Friday, January 30, 2015

Tusk (2014)

“Tusk” cannot be unseen or flushed away. It deserves both. Pitched I suppose as a spoof on the “Human Centipede” flicks, once-talent Kevin Smith directs with the urgency of a fatty waving off farts as he sits alone on his watching bad TV. Justin Long plays a shock jock who gets kidnapped by a Canadian madman (Michael Parks) with a fetish for walruses. Yes, walruses. So, poor Long becomes a walrus. Yeah, Tusks in his mouth. Flippers. Funny mustache. Bodily morphed like the teens in “Centipede.” But it’s the audience eating shit here. Smith spoons it. Satirizing an OTT satire is a bad idea. Smith is all bad ideas. Halfway in, he drops in Johnny Depp as a redneck Canadian Inspector Clouseau hunting Parks’ psycho in a side plot that stops the film dead. Jokes about Canadian accents (!!) abound. (Are those still funny?) The tonal shift is so bewildering and Depp’s “performance” so wink-wink self-aware, it’s as if Smith is testing his most loyal fans’ patience: “Can you believe this shit!?!” Long gives his all.
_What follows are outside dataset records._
Riboflavin metabolism in Epilithonimonas vandammei
Subsystem of 2487071.3 (emmamglass/ProbioticsAndWomensHealth), a genome-scale metabolic model of Epilithonimonas vandammei. It holds 10 reactions and 14 genes.
The model file names no subsystems; reactions are grouped by the subsystem or pathway that their identifiers have in BiGG, VMH, KEGG or MetaCyc.

reaction | equation | compartment | EC | gene rule | PMID
3,4-Dihydroxy-2-butanone 4-phosphate synthase | D-Ribulose5-phosphate → Formate + 3-4-dihydroxy-2-butanone4-phosphate + H+ | cytosol | 4.1.99.12 | cben:EG339_00850 | -
5-amino-6-(D-ribitylamino)uracil butanedionetransferase | 4--1-D-Ribitylamino-5-aminouracil + 3-4-dihydroxy-2-butanone4-phosphate → 2 H2O + Phosphate + H+ + 6-7-Dimethyl-8--1-D-ribityllumazine | cytosol | 2.5.1.78 | ctak:4412677_01507 | -
6,7-Dimethyl-8-(1-D-ribityl)lumazine:6,7-dimethyl-8-(1-D-ribityl) | 2 6-7-Dimethyl-8--1-D-ribityllumazine + H+ → 4--1-D-Ribitylamino-5-aminouracil + Riboflavin | cytosol | 2.5.1.9 | cih:ATE47_13655 | -
ATP:riboflavin 5'-phosphotransferase | ATP + Riboflavin ⇌ ADP + FMN | cytosol | 2.7.1.26 | chrs:EAG08_20015 or sbr:SY1_23010 or arb:A9P82_09945 | -
ATP:FMN adenylyltransferase | ATP + FMN → FAD + PPi | cytosol | 2.7.7.2 | chrs:EAG08_20015 or sbr:SY1_23010 or arb:A9P82_09945 | -
Fmn Hydrolase | H2O + FMN → Phosphate + H+ + Riboflavin | cytosol | 3.1.3.-, 3.1.3.102, 3.1.3.2 | spsc:E2P86_07060 or erm:EYR00_04730 or cdj:BFC22_05320 | -
GTP 7,8-8,9-dihydrolase (diphosphate-forming) | GTP + 3 H2O → PPi + 2,5-Diamino-6-(5'-phosphoribosylamino)-4-pyrimidineone + Formate + 3 H+ | cytosol | 3.5.4.25 | cben:EG339_00850 or arn:CGK93_10245 or ccau:EG346_17310 or cben:EG339_08365 or csha:EG350_08850 | -
2,5-Diamino-6-hydroxy-4-(5-phosphoribosylamino)-pyrimidine 2-aminohydrolase | H2O + H+ + 2,5-Diamino-6-(5'-phosphoribosylamino)-4-pyrimidineone → 5-Amino-6--5-phosphoribosylaminouracil + NH3 | cytosol | 3.5.4.26 | cih:ATE47_00410 | -
5-Amino-6-(5-Phosphoribitylamino)Uracil:Nadp+ 1'-Oxidoreductase | 5-Amino-6--5-phosphoribitylaminouracil + NADP ⇌ NADPH + H+ + 5-Amino-6--5-phosphoribosylaminouracil | cytosol | 1.1.1.193 | cih:ATE47_00410 | -
5-amino-6-(5-phosphoribitylamino)uracil phosphatase | H2O + 5-Amino-6--5-phosphoribitylaminouracil → Phosphate + 4--1-D-Ribitylamino-5-aminouracil | cytosol | 3.1.3.-, 3.1.3.104 | erm:EYR00_04730 or cdj:BFC22_05320 | -

Genes: cben:EG339_00850, arn:CGK93_10245, ccau:EG346_17310, cben:EG339_08365, csha:EG350_08850, chrs:EAG08_20015, sbr:SY1_23010, arb:A9P82_09945, cih:ATE47_00410, cih:ATE47_13655, spsc:E2P86_07060, erm:EYR00_04730, cdj:BFC22_05320, ctak:4412677_01507
Pathway: Glycine, serine and threonine metabolism - Dialister sp. UW_FK_DIAL1_1
KEGG pathway diu00260
Organism: Dialister sp. UW_FK_DIAL1_1 (Prokaryotes > Bacteria > other Bacillota > Dialister)
Only part of this genome's gene assignments is listed here.
Class: Metabolism > Amino acid metabolism

[Serine biosynthesis, glycerate-3P => serine (module M00020, complete in this genome)]
1. 3-Phospho-D-glycerate <=> 3-Phosphonooxypyruvate. 3-Phospho-D-glycerate + NAD+ <=> 3-Phosphonooxypyruvate + NADH + H+ (R01513, EC 1.1.1.95). Catalysed by D-3-phosphoglycerate dehydrogenase / 2-oxoglutarate reductase: serA (ACFWUL_07975).
2. 3-Phosphonooxypyruvate <=> O-Phospho-L-serine. O-Phospho-L-serine + 2-Oxoglutarate <=> 3-Phosphonooxypyruvate + L-Glutamate (R04173, EC 2.6.1.52). Catalysed by phosphoserine aminotransferase: serC (ACFWUL_07970).
3. O-Phospho-L-serine => L-Serine. O-Phospho-L-serine + H2O <=> L-Serine + Orthophosphate (R00582, EC 3.1.3.3). Catalysed by phosphoserine phosphatase: ACFWUL_05190.

[Threonine biosynthesis, aspartate => homoserine => threonine (module M00018, partly present)]
1. L-Aspartate => 4-Phospho-L-aspartate. Reaction R00480. No gene of this genome is placed on this step.
2. 4-Phospho-L-aspartate => L-Aspartate 4-semialdehyde. L-Aspartate 4-semialdehyde + Orthophosphate + NADP+ <=> 4-Phospho-L-aspartate + NADPH + H+ (R02291, EC 1.2.1.11). Catalysed by aspartate-semialdehyde dehydrogenase: asd (ACFWUL_05615).
3. L-Aspartate 4-semialdehyde <=> L-Homoserine. Reaction R01773 or R01775. No gene of this genome is placed on this step.
4. L-Homoserine => O-Phospho-L-homoserine. ATP + L-Homoserine <=> ADP + O-Phospho-L-homoserine (R01771, EC 2.7.1.39). Catalysed by homoserine kinase: thrB (ACFWUL_05655).
5. O-Phospho-L-homoserine => L-Threonine. O-Phospho-L-homoserine + H2O <=> L-Threonine + Orthophosphate (R01466, EC 4.2.3.1). Catalysed by threonine synthase: ACFWUL_07400.

[Further reactions]
- D-Glycerate => 2-Phospho-D-glycerate. D-Glycerate + ATP <=> 2-Phospho-D-glycerate + ADP (R08572, EC 2.7.1.165). Catalysed by glycerate 2-kinase: ACFWUL_10345.

[Modules complete in this genome]
- Serine biosynthesis, glycerate-3P => serine (M00020)
Porphyrin metabolism - Simplicispira suum
KEGG pathway simp00860
Organism: Simplicispira suum (Prokaryotes > Bacteria > Betaproteobacteria > Simplicispira)
Class: Metabolism > Metabolism of cofactors and vitamins

Porphyrins are a group of chemical compounds with the backbone ring structure consisting of four linked pyrrole units. Metal complexes of porphyrins, as well as those of corrinoids with the one-carbon shorter ring structure, play important biological roles. They include iron-containing heme, magnesium-containing chlorophyll, nickel-containing coenzyme F430 and cobalt-containing cobamide (such as vitamin B12 coenzyme) as shown in this map.

Heme biosynthesis, plants and bacteria, glutamate => heme (module M00121, complete in this genome)
Step 1: L-Glutamate => L-Glutamyl-tRNA(Glu). tRNA(Glu) + L-Glutamate + ATP <=> L-Glutamyl-tRNA(Glu) + Diphosphate + AMP (R05578, EC 6.1.1.17). Catalysed by glutamyl-tRNA synthetase: C6571_00810.
Step 2: L-Glutamyl-tRNA(Glu) => (S)-4-Amino-5-oxopentanoate. L-Glutamyl-tRNA(Glu) + NADPH + H+ <=> (S)-4-Amino-5-oxopentanoate + tRNA(Glu) + NADP+ (R04109, EC 1.2.1.70). Catalysed by glutamyl-tRNA reductase: C6571_03910.
Step 3: (S)-4-Amino-5-oxopentanoate => 5-Aminolevulinate. 5-Aminolevulinate <=> (S)-4-Amino-5-oxopentanoate (R02272, EC 5.4.3.8). Catalysed by glutamate-1-semialdehyde 2,1-aminomutase: hemL (C6571_11175).
Step 4: 5-Aminolevulinate => Porphobilinogen. 2 5-Aminolevulinate <=> Porphobilinogen + 2 H2O (R00036, EC 4.2.1.24). Catalysed by porphobilinogen synthase: C6571_06150.
Step 5: Porphobilinogen => Hydroxymethylbilane. 4 Porphobilinogen + H2O <=> Hydroxymethylbilane + 4 Ammonia (R00084, EC 2.5.1.61). Catalysed by hydroxymethylbilane synthase: C6571_12830.
Step 6: Hydroxymethylbilane => Uroporphyrinogen III. Hydroxymethylbilane <=> Uroporphyrinogen III + H2O (R03165, EC 4.2.1.75). Catalysed by uroporphyrinogen-III synthase: C6571_12825.
Step 7: Uroporphyrinogen III => Coproporphyrinogen III. Uroporphyrinogen III <=> Coproporphyrinogen III + 4 CO2 (R03197, EC 4.1.1.37). Catalysed by uroporphyrinogen decarboxylase: C6571_05145.
Step 8: Coproporphyrinogen III => Protoporphyrinogen IX. Coproporphyrinogen III + Oxygen <=> Protoporphyrinogen IX + 2 CO2 + 2 H2O (R03220, EC 1.3.3.3). Catalysed by coproporphyrinogen III oxidase: C6571_15455. Alternatively: Coproporphyrinogen III + 2 S-Adenosyl-L-methionine <=> Protoporphyrinogen IX + 2 CO2 + 2 L-Methionine + 2 5'-Deoxyadenosine (R06895, EC 1.3.98.3). Catalysed by oxygen-independent coproporphyrinogen III oxidase: hemN (C6571_16315).
Step 9: Protoporphyrinogen IX => Protoporphyrin. Protoporphyrinogen IX + 3 Oxygen <=> Protoporphyrin + 3 Hydrogen peroxide (R03222, EC 1.3.3.4). Catalysed by protoporphyrinogen/coproporphyrinogen III oxidase: C6571_04330. Alternatively: Protoporphyrinogen IX + 3 Acceptor <=> Protoporphyrin + 3 Reduced acceptor (R12605, EC 1.3.99.-). Catalysed by protoporphyrinogen IX oxidase: C6571_06145.
Step 10: Protoporphyrin => Heme. Protoporphyrin + Fe2+ <=> Heme + 2 H+ (R00310, EC 4.98.1.1). Catalysed by protoporphyrin/coproporphyrin ferrochelatase: C6571_14030.

Heme biosynthesis, bacteria, glutamyl-tRNA => coproporphyrin III => heme (module M00926, partly present)
Step 1: L-Glutamyl-tRNA(Glu) => (S)-4-Amino-5-oxopentanoate. Reaction R04109 (C6571_03910), as in step 2 of module M00121.
Step 2: (S)-4-Amino-5-oxopentanoate => 5-Aminolevulinate. Reaction R02272 (hemL), as in step 3 of module M00121.
Step 3: 5-Aminolevulinate => Porphobilinogen. Reaction R00036 (C6571_06150), as in step 4 of module M00121.
Step 4: Porphobilinogen => Hydroxymethylbilane. Reaction R00084 (C6571_12830), as in step 5 of module M00121.
Step 5: Hydroxymethylbilane => Uroporphyrinogen III. Reaction R03165 (C6571_12825), as in step 6 of module M00121.
Step 6: Uroporphyrinogen III => Coproporphyrinogen III. Reaction R03197 (C6571_05145), as in step 7 of module M00121.
Step 7: Coproporphyrinogen III => Coproporphyrin III. Coproporphyrinogen III + 3 Oxygen <=> Coproporphyrin III + 3 Hydrogen peroxide (R04178, EC 1.3.3.15). Catalysed by protoporphyrinogen/coproporphyrinogen III oxidase: C6571_04330.
Step 8: Coproporphyrin III => Fe-coproporphyrin III. Fe-coproporphyrin III + 2 H+ <=> Coproporphyrin III + Fe2+ (R11329, EC 4.99.1.9). Catalysed by protoporphyrin/coproporphyrin ferrochelatase: C6571_14030.
Step 9: Fe-coproporphyrin III => Heme. Reaction R11522. No gene of this genome is placed on this step.

Further reactions
* Uroporphyrinogen III => Precorrin 2. 2 S-Adenosyl-L-methionine + Uroporphyrinogen III <=> 2 S-Adenosyl-L-homocysteine + Precorrin 2 (R03194, EC 2.1.1.107). Catalysed by uroporphyrin-III C-methyltransferase: cobA (C6571_09645), cobA (C6571_13030); uroporphyrin-III C-methyltransferase: C6571_12820.
* Uroporphyrinogen I => Coproporphyrinogen I. Uroporphyrinogen I <=> Coproporphyrinogen I + 4 CO2 (R04972, EC 4.1.1.37). Catalysed by uroporphyrinogen decarboxylase: C6571_05145.

Other genes on the map
* C6571_09640: cytochrome

Modules complete in this genome
* Heme biosynthesis, plants and bacteria, glutamate => heme (M00121)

As a BFF, watch the lights go out in Haley Joel Osment’s eyes. Career panic. I can’t say Depp even cares. D-

Tuesday, October 15, 2013

A.I.: Artificial Intelligence (2001)

Steven Spielberg’s “A.I.: Artificial Intelligence” is a train wreck masterpiece I love all the more because it derails, because the guy who some critics continuously dismiss aims for the sun and misses, but comes oh so close. And leaves us stunned, too. Spielberg could coast on every film he makes. In “A.I..,” he spins wild chances and smashes down a scene midway through so devastating, it leaves one reeling flat, near in tears. 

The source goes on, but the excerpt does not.